Référendum de la honte

Un étranger reconnu coupable d’un crime, voire d’un simple délit, doit-il être expulsé après avoir purgé sa peine ? Oui, ont répondu 52,9 % des électeurs.

Affiche de l’UDC (extrême droite) appelant à voter pour le renvoi des délinquants étrangers. © AFP

Affiche de l’UDC (extrême droite) appelant à voter pour le renvoi des délinquants étrangers. © AFP

ProfilAuteur_JeanMichelAubriet

Publié le 17 décembre 2010 Lecture : 2 minutes.

Un an après avoir obtenu l’interdiction des minarets, l’Union démocratique du centre (UDC), le parti de la droite nationaliste, populiste et xénophobe, récidive.
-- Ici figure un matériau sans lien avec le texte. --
- 2 D-Alanine + ATP <-> ADP + D-Alanyl-D-alanine + H+ + Phosphate in the cytosol. D-alanine-D-alanine ligase (reversible) (EC 6.3.2.4), encoded by WP_015449806.1 or WP_015450187.1.
- D-Alanyl-D-alanine + ATP + UDP-N-acetylmuramoyl-L-alanyl-D-gamma-glutamyl-meso-2,6-diaminopimelate -> ADP + H+ + Phosphate + UDP-N-acetylmuramoyl-L-alanyl-D-glutamyl-meso-2,6-diaminopimeloyl-D-alanyl-D-alanine in the cytosol. UDP-N-acetylmuramoyl-L-alanyl-D-glutamyl-meso-2,6-diaminopimeloyl-D-alanyl-D-alanine synthetase (EC 6.3.2.10), encoded by WP_026650643.1.
- Undecaprenyl phosphate + UDP-N-acetylmuramoyl-L-alanyl-D-glutamyl-meso-2,6-diaminopimeloyl-D-alanyl-D-alanine -> Undecaprenyl-diphospho-N-acetylmuramoyl-L-alanyl-D-glutamyl-meso-2,6-diaminopimeloyl-D-alanyl-D-alanine + UMP in the cytosol. Phospho-N-acetylmuramoyl-pentapeptide-transferase (meso-2,6-diaminopimelate) (EC 2.7.8.13), encoded by mraY [WP_015450138_1].
- UDP-N-acetyl-D-glucosamine + Undecaprenyl-diphospho-N-acetylmuramoyl-L-alanyl-D-glutamyl-meso-2,6-diaminopimeloyl-D-alanyl-D-alanine -> H+ + Undecaprenyl-diphospho-N-acetylmuramoyl-(N-acetylglucosamine)-L-ala-D-glu-meso-2,6-diaminopimeloyl-D-ala-D-ala + UDP in the cytosol. UDP-N-acetylglucosamine-N-acetylmuramyl-(pentapeptide)pyrophosphoryl-undecaprenol N-acetylglucosamine transferase (EC 2.4.1.227), encoded by WP_015450141.1.
- Undecaprenyl-diphospho-N-acetylmuramoyl-(N-acetylglucosamine)-L-ala-D-glu-meso-2,6-diaminopimeloyl-D-ala-D-ala [cytosol] <-> Undecaprenyl-diphospho-N-acetylmuramoyl-(N-acetylglucosamine)-L-ala-D-glu-meso-2,6-diaminopimeloyl-D-ala-D-ala [extracellular space]. PBP substrate translocator, encoded by WP_015450553.1.
- H2O + Palmitoyl-CoA (n-C16:0CoA) -> CoA + H+ + Hexadecanoate (n-C16:0) in the cytosol. Fatty-acid-CoA thioesterase (hexadecanoate) (EC 3.1.2.22), encoded by WP_015450856.1.
- Acyl carrier protein + ATP + Hexadecanoate (n-C16:0) -> AMP + Palmitoyl-ACP (n-C16:0ACP) + Diphosphate in the cytosol. Acyl-[acyl-carrier-protein] synthetase  (n-C16:0) (EC 6.2.1.20), encoded by WP_044282425.1.
- H2O + Hexanoyl-CoA (n-C6:0CoA) -> CoA + H+ + Hexanoate (n-C6:0) in the cytosol. Fatty-acid-CoA thioesterase (hexanoate), encoded by WP_015450856.1.
- H2O + Octanoyl-CoA (n-C8:0CoA) -> CoA + H+ + Octanoate (n-C8:0) in the cytosol. Fatty-acid-CoA thioesterase (octanoate), encoded by WP_015450856.1.
- Acyl carrier protein + ATP + Octanoate (n-C8:0) -> AMP + Octanoyl-ACP (n-C8:0ACP) + Diphosphate in the cytosol. Acyl-[acyl-carrier-protein] synthetase  (n-C8:0) (EC 6.2.1.), encoded by WP_044282425.1.
- H2O + Octanoyl-ACP (n-C8:0ACP) -> Acyl carrier protein + H+ + Octanoate (n-C8:0) in the cytosol. Fatty-acyl-ACP hydrolase (EC 3.1.2.21), no gene assigned.
- Acyl carrier protein + ATP + Tetradecanoate (n-C14:0) -> AMP + Myristoyl-ACP (n-C14:0ACP) + Diphosphate in the cytosol. Acyl-[acyl-carrier-protein] synthetase (n-C14:0) (EC 6.2.1.20), encoded by WP_044282425.1.
- Acyl carrier protein + ATP + Tetradecenoate (n-C14:1) -> AMP + Diphosphate + Cis-tetradec-7-enoyl-[acyl-carrier protein] (n-C14:1) in the cytosol. Acyl-[acyl-carrier-protein] synthetase  (n-C14:1) (EC 6.2.1.20), encoded by WP_044282425.1.
- Acyl carrier protein + ATP + Hexadecenoate (n-C16:1) -> AMP + Cis-hexadec-9-enoyl-[acyl-carrier protein] (n-C16:1) + Diphosphate in the cytosol. Acyl-[acyl-carrier-protein] synthetase  (n-C16:1), encoded by WP_044282425.1.
- Acyl carrier protein + ATP + Octadecenoate (n-C18:1) -> AMP + Cis-octadec-11-enoyl-[acyl-carrier protein] (n-C18:1) + Diphosphate in the cytosol. Acyl-[acyl-carrier-protein] synthetase  (n-C18:1), encoded by WP_044282425.1.
- Acyl carrier protein + ATP + Octadecanoate (n-C18:0) -> AMP + Octadecanoyl-ACP (n-C18:0ACP) + Diphosphate in the cytosol. Acyl-[acyl-carrier-protein] synthetase  (n-C18:0) (EC 6.2.1.20), encoded by WP_044282425.1.
- Acyl carrier protein + ATP + Dodecanoate (n-C12:0) -> AMP + Dodecanoyl-ACP (n-C12:0ACP) + Diphosphate in the cytosol. Acyl-[acyl-carrier-protein] synthetase  (n-C12:0) (EC 6.2.1.), encoded by WP_044282425.1.
- ATP [cytosol] + CoA [cytosol] + Dodecanoate (n-C12:0) [periplasm] + H+ [periplasm] -> AMP [cytosol] + Dodecanoyl-CoA (n-C12:0CoA) [cytosol] + H+ [cytosol] + Diphosphate [cytosol]. Fatty-acid-CoA ligase (dodecanoate transport via vectoral Co-A coupling), no gene assigned.
- Dodecanoyl-CoA (n-C12:0CoA) + H2O -> CoA + Dodecanoate (n-C12:0) + H+ in the cytosol. Fatty-acid-CoA thioesterase (dodecanoate) (EC 3.1.2.2), encoded by WP_015450856.1.
- ATP [cytosol] + CoA [cytosol] + H+ [periplasm] + Tetradecanoate (n-C14:0) [periplasm] -> AMP [cytosol] + H+ [cytosol] + Diphosphate [cytosol] + Tetradecanoyl-CoA (n-C14:0CoA) [cytosol]. Fatty-acid-CoA ligase (tetradecanoate transport via vectoral Co-A coupling), no gene assigned.
- H2O + Tetradecanoyl-CoA (n-C14:0CoA) -> CoA + H+ + Tetradecanoate (n-C14:0) in the cytosol. Fatty-acid-CoA thioesterase (tetradecanoate) (EC 3.1.2.2), encoded by WP_015450856.1.
- ATP [cytosol] + CoA [cytosol] + H+ [periplasm] + Tetradecenoate (n-C14:1) [periplasm] -> AMP [cytosol] + H+ [cytosol] + Diphosphate [cytosol] + Tetradecenoyl-CoA (n-C14:1CoA) [cytosol]. Fatty-acid-CoA ligase (tetradecenoate transport via vectoral Co-A coupling), no gene assigned.
- H2O + Tetradecenoyl-CoA (n-C14:1CoA) -> CoA + H+ + Tetradecenoate (n-C14:1) in the cytosol. Fatty-acid-CoA thioesterase (tetradecenoate), encoded by WP_015450856.1.
- ATP [cytosol] + CoA [cytosol] + H+ [periplasm] + Hexadecenoate (n-C16:1) [periplasm] -> AMP [cytosol] + H+ [cytosol] + Hexadecenoyl-CoA (n-C16:1CoA) [cytosol] + Diphosphate [cytosol]. Fatty-acid-CoA ligase (hexadecenoate transport via vectoral Co-A coupling), no gene assigned.
- H2O + Hexadecenoyl-CoA (n-C16:1CoA) -> CoA + H+ + Hexadecenoate (n-C16:1) in the cytosol. Fatty-acid-CoA thioesterase (hexadecenoate), encoded by WP_015450856.1.
- ATP [cytosol] + CoA [cytosol] + H+ [periplasm] + Octadecanoate (n-C18:0) [periplasm] -> AMP [cytosol] + H+ [cytosol] + Diphosphate [cytosol] + Stearoyl-CoA (n-C18:0CoA) [cytosol]. Fatty-acid-CoA ligase (octadecanoate transport via vectoral Co-A coupling), no gene assigned.
- H2O + Stearoyl-CoA (n-C18:0CoA) -> CoA + H+ + Octadecanoate (n-C18:0) in the cytosol. Fatty-acid-CoA thioesterase (octadecanoate) (EC 3.1.2.2), encoded by WP_015450856.1.
- ATP [cytosol] + CoA [cytosol] + H+ [periplasm] + Octadecenoate (n-C18:1) [periplasm] -> AMP [cytosol] + H+ [cytosol] + Octadecenoyl-CoA (n-C18:1CoA) [cytosol] + Diphosphate [cytosol]. Fatty-acid-CoA ligase (octadecenoate transport via vectoral Co-A coupling), no gene assigned.
- H2O + Octadecenoyl-CoA (n-C18:1CoA) -> CoA + H+ + Octadecenoate (n-C18:1) in the cytosol. Fatty-acid-CoA thioesterase (octadecenoate), encoded by WP_015450856.1.
- Acetyl-CoA + D-Glucosamine 1-phosphate -> N-Acetyl-D-glucosamine 1-phosphate + CoA + H+ in the cytosol. Glucosamine-1-phosphate N-acetyltransferase (EC 2.3.1.157), encoded by WP_015451251.1.
- N-Acetyl-D-glucosamine 1-phosphate + H+ + UTP -> Diphosphate + UDP-N-acetyl-D-glucosamine in the cytosol. UDP-N-acetylglucosamine diphosphorylase (EC 2.7.7.23), encoded by WP_015451251.1.
- Phosphoenolpyruvate + UDP-N-acetyl-D-glucosamine -> Phosphate + UDP-N-acetyl-3-O-(1-carboxyvinyl)-D-glucosamine in the cytosol. UDP-N-acetylglucosamine 1-carboxyvinyltransferase (EC 2.5.1.7), encoded by murA [WP_015449799_1].
- H+ + NADPH + UDP-N-acetyl-3-O-(1-carboxyvinyl)-D-glucosamine -> NADP+ + UDP-N-acetylmuramate in the cytosol. UDP-N-acetylenolpyruvoylglucosamine reductase (EC 1.3.1.98), encoded by WP_015450988.1.
- L-Alanine + ATP + UDP-N-acetylmuramate -> ADP + H+ + Phosphate + UDP-N-acetylmuramoyl-L-alanine in the cytosol. UDP-N-acetylmuramoyl-L-alanine synthetase (EC 6.3.2.8), encoded by WP_044282361.1.
- ATP + D-Glutamate + UDP-N-acetylmuramoyl-L-alanine -> ADP + H+ + Phosphate + UDP-N-acetylmuramoyl-L-alanyl-D-glutamate in the cytosol. UDP-N-acetylmuramoyl-L-alanyl-D-glutamate synthetase (EC 6.3.2.9), encoded by WP_015450139.1.
- Meso-2,6-Diaminoheptanedioate + ATP + UDP-N-acetylmuramoyl-L-alanyl-D-glutamate -> ADP + H+ + Phosphate + UDP-N-acetylmuramoyl-L-alanyl-D-gamma-glutamyl-meso-2,6-diaminopimelate in the cytosol. UDP-N-acetylmuramoyl-L-alanyl-D-glutamyl-meso-2,6-diaminopimelate synthetase (EC 6.3.2.13), encoded by WP_015449736.1 or WP_015450188.1.
- CTP + D-Glucose 1-phosphate + H+ <-> Diphosphate + CDP-glucose in the cytosol. Alpha-D-glucose cytidylyltransferase (EC 2.7.7.33), no gene assigned.
- CDP-glucose -> H2O + CDP-4-dehydro-6-deoxy-D-glucose in the cytosol. CDP glucose 4 6 dehydratase (EC 4.2.1.45), no gene assigned.
- H+ + NADH + CDP-4-dehydro-6-deoxy-D-glucose -> H2O + NAD+ + CDP-4-dehydro-3-6-dideoxy-D-glucose in the cytosol. CDP 4 dehydro 6 deoxyglucose reductase, no gene assigned.
- H+ + NADH + CDP-4-dehydro-3-6-dideoxy-D-glucose -> NAD+ + CDP-abequose in the cytosol. CDP abequose synthase, no gene assigned.
- CDP-abequose + Undecaprenyl diphosphate galactose-rhamnose-mannose -> CDP + H+ + Undecaprenyl diphosphate galactose-rhamnose-mannose-abequose in the cytosol. Abequosyl transferase, no gene assigned.
- Acetyl-CoA + Undecaprenyl diphosphate galactose-rhamnose-mannose-abequose -> CoA + Undecaprenyl diphosphate galactose-rhamnose-mannose-abequose-acetyl in the cytosol. O-antigen Acetyl-Transferase, no gene assigned.
- DTTP + D-Glucose 1-phosphate + H+ -> DTDPglucose + Diphosphate in the cytosol. Glucose-1-phosphate thymidylyltransferase (EC 2.7.7.24), encoded by WP_015449903.1 or WP_026650732.1.
- DTDPglucose -> DTDP-4-dehydro-6-deoxy-D-glucose + H2O in the cytosol. DTDPglucose 4,6-dehydratase (EC 4.2.1.46), encoded by WP_015449901.1 or WP_015449918.1.
- DTDP-4-dehydro-6-deoxy-D-glucose -> DTDP-4-dehydro-6-deoxy-L-mannose in the cytosol. DTDP-4-dehydrorhamnose 3,5-epimerase (EC 5.1.3.13), no gene assigned.
- DTDP-4-dehydro-6-deoxy-L-mannose + H+ + NADPH -> DTDP-L-rhamnose + NADP+ in the cytosol. DTDP-4-dehydrorhamnose reductase (EC 1.1.1.133), encoded by WP_026650753.1.
- DTDP-L-rhamnose + Undecaprenyl diphosphate galactose -> DTDP + H+ + Undecaprenyl diphosphate galactose-rhamnose in the cytosol. Rhamnosyl transferase, no gene assigned.
- GDP-D-mannose + Undecaprenyl diphosphate galactose-rhamnose -> GDP + H+ + Undecaprenyl diphosphate galactose-rhamnose-mannose in the cytosol. Mannosyl transferase, no gene assigned.
- D-Glucose 1-phosphate + H+ + UTP -> Diphosphate + UDPglucose in the cytosol. UTP-glucose-1-phosphate uridylyltransferase (irreversible) (EC 2.7.7.9), encoded by WP_015450565.1.
- D-Fructose 6-phosphate + L-Glutamine -> D-Glucosamine 6-phosphate + L-Glutamate in the cytosol. Glutamine-fructose-6-phosphate transaminase (EC 2.6.1.16), encoded by WP_026650422.1.
- D-Glucosamine 1-phosphate <-> D-Glucosamine 6-phosphate in the cytosol. Phosphoglucosamine mutase (EC 5.4.2.10), encoded by glmM [WP_015450010_1] or WP_015450909.1.
- D-Glutamate <-> L-Glutamate in the cytosol. Glutamate racemase (EC 5.1.1.3), encoded by murI [WP_015450057_1].
- GDP + H+ + D-Mannose 1-phosphate -> GDP-D-mannose + Phosphate in the cytosol. Mannose-1-phosphate guanylyltransferase (GDP) (EC 2.7.7.22), encoded by CQR48_RS01765 [WP_081602342_1].
- H2O + 1D-myo-Inositol 1-phosphate -> Myo-Inositol + Phosphate in the cytosol. Myo-inositol 1-phosphatase (EC 3.1.3.25), no gene assigned.
- H2O + Undecaprenyl diphosphate -> H+ + Phosphate + Undecaprenyl phosphate in the cytosol. Undecaprenyl-diphosphatase, encoded by WP_015450590.1.
- 2 H+ + Undecaprenyl phosphate + UDPgalactose -> UMP + Undecaprenyl diphosphate galactose in the cytosol. Undecaprenol-phosphate galactosephosphotransferase, no gene assigned.
One subsystem of 1354.41 (emmamglass/PATHGENN), a genome-scale metabolic model of Enterococcus hirae: 4 reactions and 13 genes.
The model file names no subsystems; reactions are grouped by the subsystem or pathway that their identifiers have in BiGG, VMH, KEGG or MetaCyc.

1. ATP:carbamate phosphotransferase, EC 2.7.2.2
   Carbamate + ATP <-> ADP + Carbamoylphosphate  (cytosol)
   Genes: haxi:HAALTHF_04080n or nfn:NFRAN_0026 or carc:NY10_818 or ehr:EHR_12115 or ehr:EHR_12120 or ehr:EHR_10230

2. ethylnitronate:oxygen 2-oxidoreductase (nitrite-forming), EC 1.13.12.16
   Ethylnitronate + O2 + H+ + FMNH2 <-> Acetaldehyde + H2O + FMN + Nitrite  (cytosol)
   Genes: cdb:CDBH8_1365 or bao:BAMF_2926 or amic:Ami3637_09295

3. ammonium-hydroxide:NADP+ oxidoreductase, EC 1.7.1.4
   Nitrite + 3 NADH + 4 H+ -> NH4OH + H2O + 3 NAD  (cytosol)
   Genes: hpk:Hprae_0884 or drt:Dret_1495 or tma:TM0754

4. reduced ferredoxin:dinitrogen oxidoreductase (ATP-hydrolysing), EC 1.18.6.1
   N2 + 16 H2O + 16 ATP + 8 Reducedferredoxin <-> 16 ADP + 16 Phosphate + 2 NH3 + 6 H+ + 8 Oxidizedferredoxin + H2  (cytosol)
   Genes: ceu:A7L45_06245

Genes: haxi:HAALTHF_04080n, nfn:NFRAN_0026, carc:NY10_818, ehr:EHR_12115, ehr:EHR_12120, ehr:EHR_10230, hpk:Hprae_0884, drt:Dret_1495, tma:TM0754, cdb:CDBH8_1365, bao:BAMF_2926, amic:Ami3637_09295, ceu:A7L45_06245

Subsystem: Nitrogen metabolism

Au terme d’un référendum d’initiative populaire organisé à sa demande, les électeurs suisses ont approuvé à une nette majorité (52,9 %) sa proposition d’inscrire dans la Constitution le principe du retrait de son titre de séjour à tout étranger reconnu coupable de crime – meurtre, viol, traite d’êtres humains, trafic de drogue, etc. –, mais aussi de simples délits comme l’abus d’aide sociale. Après avoir purgé sa peine, l’intéressé sera donc ipso facto expulsé, sans aucune possibilité de recours, et interdit de séjour sur le territoire de la Confédération pour une durée comprise entre cinq et quinze ans.

Un projet concurrent présenté par les centristes et une partie des socialistes – sorte d’ersatz reprenant l’essentiel des propositions de l’UDC, en s’efforçant d’en atténuer les aspects les plus excessifs – a été sèchement rejeté par 54,2 % des votants. Pour détestable qu’il soit, l’original a été préféré à la copie.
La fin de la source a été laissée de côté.